[[ Raw data, beginning ]]

## Further reactions
Acetyl-CoA => Malonyl-CoA. ATP + Acetyl-CoA + HCO3- <=> ADP + Orthophosphate + Malonyl-CoA (R00742, EC 6.4.1.2). Catalysed by acetyl-CoA carboxylase, biotin carboxylase subunit: accC (RE428_43360); acetyl-CoA carboxylase carboxyl transferase subunit beta: accD (RE428_26220); acetyl-CoA carboxylase biotin carboxyl carrier protein: accB (RE428_43350).
3-Hydroxypropionyl-CoA => Propenoyl-CoA. 3-Hydroxypropionyl-CoA <=> Propenoyl-CoA + H2O (R03045, EC 4.2.1.17). Catalysed by 3-hydroxyacyl-CoA dehydrogenase / enoyl-CoA hydratase / 3-hydroxybutyryl-CoA epimerase / enoyl-CoA isomerase: fadB (RE428_22160).
Crotonoyl-CoA <=> (S)-3-Hydroxybutanoyl-CoA. (S)-3-Hydroxybutanoyl-CoA <=> Crotonoyl-CoA + H2O (R03026, EC 4.2.1.17). Catalysed by 3-hydroxyacyl-CoA dehydrogenase / enoyl-CoA hydratase / 3-hydroxybutyryl-CoA epimerase / enoyl-CoA isomerase: fadB.
(S)-3-Hydroxybutanoyl-CoA <=> Acetoacetyl-CoA. (S)-3-Hydroxybutanoyl-CoA + NAD+ <=> Acetoacetyl-CoA + NADH + H+ (R01975, EC 1.1.1.35). Catalysed by 3-hydroxyacyl-CoA dehydrogenase / enoyl-CoA hydratase / 3-hydroxybutyryl-CoA epimerase / enoyl-CoA isomerase: fadB.
Pyruvate => Phosphoenolpyruvate. ATP + Pyruvate + H2O <=> AMP + Phosphoenolpyruvate + Orthophosphate (R00199, EC 2.7.9.2). Catalysed by pyruvate, water dikinase: ppsA (RE428_19840).
Succinate <=> Succinyl-CoA. ATP + Succinate + CoA <=> ADP + Orthophosphate + Succinyl-CoA (R00405, EC 6.2.1.5). Catalysed by succinyl-CoA synthetase alpha subunit: sucD (RE428_22300); succinyl-CoA synthetase beta subunit: sucC (RE428_22290).
D-Erythrose 4-phosphate + Glycerone phosphate => Sedoheptulose 1,7-bisphosphate. Sedoheptulose 1,7-bisphosphate <=> Glycerone phosphate + D-Erythrose 4-phosphate (R01829, EC 4.1.2.13). Catalysed by fructose-bisphosphate aldolase, class II: fba.
Pyruvate => Oxaloacetate. ATP + Pyruvate + HCO3- <=> ADP + Orthophosphate + Oxaloacetate (R00344, EC 6.4.1.1). Catalysed by pyruvate carboxylase subunit B: oadA_2 (RE428_43250).
Glycine => L-Serine. 5,10-Methylenetetrahydrofolate + Glycine + H2O <=> Tetrahydrofolate + L-Serine (R00945, EC 2.1.2.1). Catalysed by glycine hydroxymethyltransferase: RE428_24120.
Glycine => Ammonia. Glycine + Tetrahydrofolate + NAD+ <=> 5,10-Methylenetetrahydrofolate + Ammonia + CO2 + NADH + H+ (R01221, EC 1.4.1.27). Catalysed by dihydrolipoyl dehydrogenase: lpdA_1 (RE428_22280), lpdA_2 (RE428_23480), RE428_44220; glycine cleavage system H protein: gcvH (RE428_09440).
beta-D-Glucose 6-phosphate => D-Glucono-1,5-lactone 6-phosphate. beta-D-Glucose 6-phosphate + NAD+ <=> D-Glucono-1,5-lactone 6-phosphate + NADH + H+ (R10907, EC 1.1.1.363). Catalysed by glucose-6-phosphate 1-dehydrogenase: zwf.
10-Formyltetrahydrofolate => 5,10-Methenyltetrahydrofolate. 5,10-Methenyltetrahydrofolate + H2O <=> 10-Formyltetrahydrofolate + H+ (R01655, EC 3.5.4.9). Catalysed by methylenetetrahydrofolate dehydrogenase (NADP+) / methenyltetrahydrofolate cyclohydrolase: folD (RE428_20380).
5,10-Methenyltetrahydrofolate => 5,10-Methylenetetrahydrofolate. 5,10-Methylenetetrahydrofolate + NADP+ <=> 5,10-Methenyltetrahydrofolate + NADPH (R01220, EC 1.5.1.5). Catalysed by methylenetetrahydrofolate dehydrogenase (NADP+) / methenyltetrahydrofolate cyclohydrolase: folD.
3-Oxopropanoate => Acetyl-CoA. 3-Oxopropanoate + CoA + NAD+ <=> Acetyl-CoA + CO2 + NADH + H+ (R00705, EC 1.2.1.18, 1.2.1.27). Catalysed by malonate-semialdehyde dehydrogenase (acetylating) / methylmalonate-semialdehyde dehydrogenase: mmsA (RE428_34270).
3-Oxopropanoate => Acetyl-CoA. 3-Oxopropanoate + CoA + NADP+ <=> Acetyl-CoA + CO2 + NADPH + H+ (R00706, EC 1.2.1.18). Catalysed by malonate-semialdehyde dehydrogenase (acetylating) / methylmalonate-semialdehyde dehydrogenase: mmsA.
2-Dehydro-3-deoxy-D-gluconate => 2-Dehydro-3-deoxy-6-phospho-D-gluconate. ATP + 2-Dehydro-3-deoxy-D-gluconate <=> ADP + 2-Dehydro-3-deoxy-6-phospho-D-gluconate (R01541, EC 2.7.1.45). Catalysed by 2-dehydro-3-deoxygluconokinase: kdgK1 (RE428_12930).
Dihydrolipoylprotein => Lipoylprotein. Dihydrolipoylprotein + NAD+ <=> Lipoylprotein + NADH + H+ (R03815, EC 1.8.1.4). Catalysed by dihydrolipoyl dehydrogenase: lpdA_1, lpdA_2, RE428_44220.
L-Serine => O-Acetyl-L-serine. L-Serine + Acetyl-CoA <=> O-Acetyl-L-serine + CoA (R00586, EC 2.3.1.30). Catalysed by serine O-acetyltransferase: cysE (RE428_21880).
(S)-Malate <=> Acetyl-CoA + Glyoxylate. (S)-Malate + CoA <=> Acetyl-CoA + H2O + Glyoxylate (R00472, EC 2.3.3.9). Catalysed by malate synthase: RE428_20370.
Pyruvate => Acetyl-CoA. Pyruvate + CoA + NAD+ <=> Acetyl-CoA + CO2 + NADH + H+ (R00209, EC 1.2.1.104). Catalysed by pyruvate dehydrogenase E1 component: aceE_1 (RE428_20780), aceE_2 (RE428_39950); dihydrolipoyl dehydrogenase: lpdA_1, lpdA_2, RE428_44220; pyruvate dehydrogenase E2 component (dihydrolipoyllysine-residue acetyltransferase): aceF_1 (RE428_20790), aceF_2 (RE428_39940).
2-Oxoglutarate => Succinyl-CoA. 2-Oxoglutarate + CoA + NAD+ <=> Succinyl-CoA + CO2 + NADH + H+ (R08549, EC 1.2.1.105). Catalysed by dihydrolipoyl dehydrogenase: lpdA_1, lpdA_2, RE428_44220; 2-oxoglutarate dehydrogenase E2 component (dihydrolipoamide succinyltransferase): odhB (RE428_22270).
alpha-D-Glucose 6-phosphate <=> beta-D-Fructose 6-phosphate (R02740, EC 5.3.1.9). Catalysed by glucose-6-phosphate isomerase: pgi.
L-Serine => Ammonia + Pyruvate. L-Serine <=> Pyruvate + Ammonia (R00220, EC 4.3.1.19). Catalysed by threonine dehydratase: ilvA_1 (RE428_43230), ilvA_2 (RE428_46700).
Formate => CO2. Formate + NAD+ <=> H+ + CO2 + NADH (R00519, EC 1.17.1.9). Catalysed by formate dehydrogenase major subunit: fdhF_1 (RE428_05690), fdhF_2 (RE428_16240); formate dehydrogenase iron-sulfur subunit: RE428_05700; formate dehydrogenase subunit gamma: RE428_05710.
D-Gluconic acid => 6-Phospho-D-gluconate. ATP + D-Gluconic acid <=> ADP + 6-Phospho-D-gluconate (R01737, EC 2.7.1.12). Catalysed by gluconokinase: RE428_38910.
Formaldehyde => Formate. S-Formylglutathione + H2O <=> Formate + Glutathione (R00527, EC 3.1.2.12). Catalysed by S-formylglutathione hydrolase: fghA (RE428_03220).
Formaldehyde => Formate. Formaldehyde + NAD+ + H2O <=> Formate + NADH + H+ (R00604, EC 1.2.1.46). Catalysed by glutathione-independent formaldehyde dehydrogenase: fdhA (RE428_24130).
Formamide => Formate + Ammonia. Formamide + H2O <=> Formate + Ammonia (R00524, EC 3.5.1.49). Catalysed by formamidase: RE428_22470.

This pathway is Carbon metabolism - Marinobacter nanhaiticus.
KEGG pathway mnk01200
Class: Pathway map

## Modules complete in this genome
Serine biosynthesis, glycerate-3P => serine (M00020)
Citrate cycle, first carbon oxidation, oxaloacetate => 2-oxoglutarate (M00010)
Citrate cycle, second carbon oxidation, 2-oxoglutarate => oxaloacetate (M00011)
Glycolysis, core module involving three-carbon compounds (M00002)
Glycolysis (Embden-Meyerhof pathway), glucose => pyruvate (M00001)
Pentose phosphate pathway, non-oxidative phase, fructose-6P => ribose-5P (M00007)
Entner-Doudoroff pathway, glucose-6P => glyceraldehyde-3P + pyruvate (M00008)
Phosphate acetyltransferase-acetate kinase pathway, acetyl-CoA => acetate (M00579)
Pyruvate oxidation, pyruvate => acetyl-CoA (M00307)
Methylcitrate cycle (M00982)
A KEGG organism pathway
Organism: Desulfurella acetivorans (Prokaryotes > Bacteria > Campylobacterota > Desulfurella)

Reaction sequence 1:
(1) D-Fructose 6-phosphate + D-Glyceraldehyde 3-phosphate <=> D-Erythrose 4-phosphate + D-Xylulose 5-phosphate (R01067, EC 2.2.1.1). Catalysed by transketolase: DESACE_00055, DESACE_00060.
(2) D-Erythrose 4-phosphate + D-Fructose 6-phosphate <=> Sedoheptulose 7-phosphate + D-Glyceraldehyde 3-phosphate. Sedoheptulose 7-phosphate + D-Glyceraldehyde 3-phosphate <=> D-Erythrose 4-phosphate + D-Fructose 6-phosphate (R08575, EC 2.2.1.2). Catalysed by transaldolase: DESACE_04170.
(3) Sedoheptulose 7-phosphate + D-Glyceraldehyde 3-phosphate <=> D-Ribose 5-phosphate + D-Xylulose 5-phosphate (R01641, EC 2.2.1.1). Catalysed by transketolase: DESACE_00055, DESACE_00060.
(4) D-Xylulose 5-phosphate <=> D-Ribulose 5-phosphate. D-Ribulose 5-phosphate <=> D-Xylulose 5-phosphate (R01529, EC 5.1.3.1). Catalysed by ribulose-phosphate 3-epimerase: DESACE_03705.
(5) D-Ribulose 5-phosphate <=> D-Ribose 5-phosphate. D-Ribose 5-phosphate <=> D-Ribulose 5-phosphate (R01056, EC 5.3.1.6). Catalysed by ribose 5-phosphate isomerase B: DESACE_02925.

Reaction sequence 2:
(1) Acetyl-CoA <=> Acetyl phosphate. Acetyl-CoA + Orthophosphate <=> CoA + Acetyl phosphate (R00230, EC 2.3.1.8). Catalysed by phosphate acetyltransferase: DESACE_09270.
(2) Acetyl phosphate <=> Acetate. ATP + Acetate <=> ADP + Acetyl phosphate (R00315, EC 2.7.2.1). Catalysed by acetate kinase: DESACE_09265.

Reaction sequence 3:
(1) (S)-Malate <=> Pyruvate + CO2. (S)-Malate + NADP+ <=> Pyruvate + CO2 + NADPH + H+ (R00216, EC 1.1.1.40). Catalysed by malate dehydrogenase (oxaloacetate-decarboxylating)(NADP+): DESACE_02160.
(2) Pyruvate <=> Phosphoenolpyruvate. ATP + Pyruvate + Orthophosphate <=> AMP + Phosphoenolpyruvate + Diphosphate (R00206, EC 2.7.9.1). Catalysed by pyruvate, orthophosphate dikinase: DESACE_07515.
# Fluorobenzoate degradation - Mesorhizobium sp. WSM4906
KEGG pathway mewm00364
Organism: Mesorhizobium sp. WSM4906 (Prokaryotes > Bacteria > Alphaproteobacteria > Mesorhizobium)
Only part of this genome's gene assignments is listed here.
Class: Metabolism > Xenobiotics biodegradation and metabolism

Reactions
- Bromoxynil => 3,5-Dibromo-4-hydroxybenzamide. Bromoxynil + H2O <=> 3,5-Dibromo-4-hydroxybenzamide (R07780, EC 4.2.1.84). Catalysed by nitrile hydratase subunit alpha: nthA (QAZ22_16770); nitrile hydratase subunit beta: nthB (QAZ22_16775).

[[ Raw data, end ]]

# What is required
Your task for the entries above: copy exactly the span starting with the line with "## Modules complete in this genome" and going on through the line with "(1) D-Fructose 6-phosphate", both lines included, and nothing else.

# Expected answer
## Modules complete in this genome
Serine biosynthesis, glycerate-3P => serine (M00020)
Citrate cycle, first carbon oxidation, oxaloacetate => 2-oxoglutarate (M00010)
Citrate cycle, second carbon oxidation, 2-oxoglutarate => oxaloacetate (M00011)
Glycolysis, core module involving three-carbon compounds (M00002)
Glycolysis (Embden-Meyerhof pathway), glucose => pyruvate (M00001)
Pentose phosphate pathway, non-oxidative phase, fructose-6P => ribose-5P (M00007)
Entner-Doudoroff pathway, glucose-6P => glyceraldehyde-3P + pyruvate (M00008)
Phosphate acetyltransferase-acetate kinase pathway, acetyl-CoA => acetate (M00579)
Pyruvate oxidation, pyruvate => acetyl-CoA (M00307)
Methylcitrate cycle (M00982)
A KEGG organism pathway
Organism: Desulfurella acetivorans (Prokaryotes > Bacteria > Campylobacterota > Desulfurella)

Reaction sequence 1:
(1) D-Fructose 6-phosphate + D-Glyceraldehyde 3-phosphate <=> D-Erythrose 4-phosphate + D-Xylulose 5-phosphate (R01067, EC 2.2.1.1). Catalysed by transketolase: DESACE_00055, DESACE_00060.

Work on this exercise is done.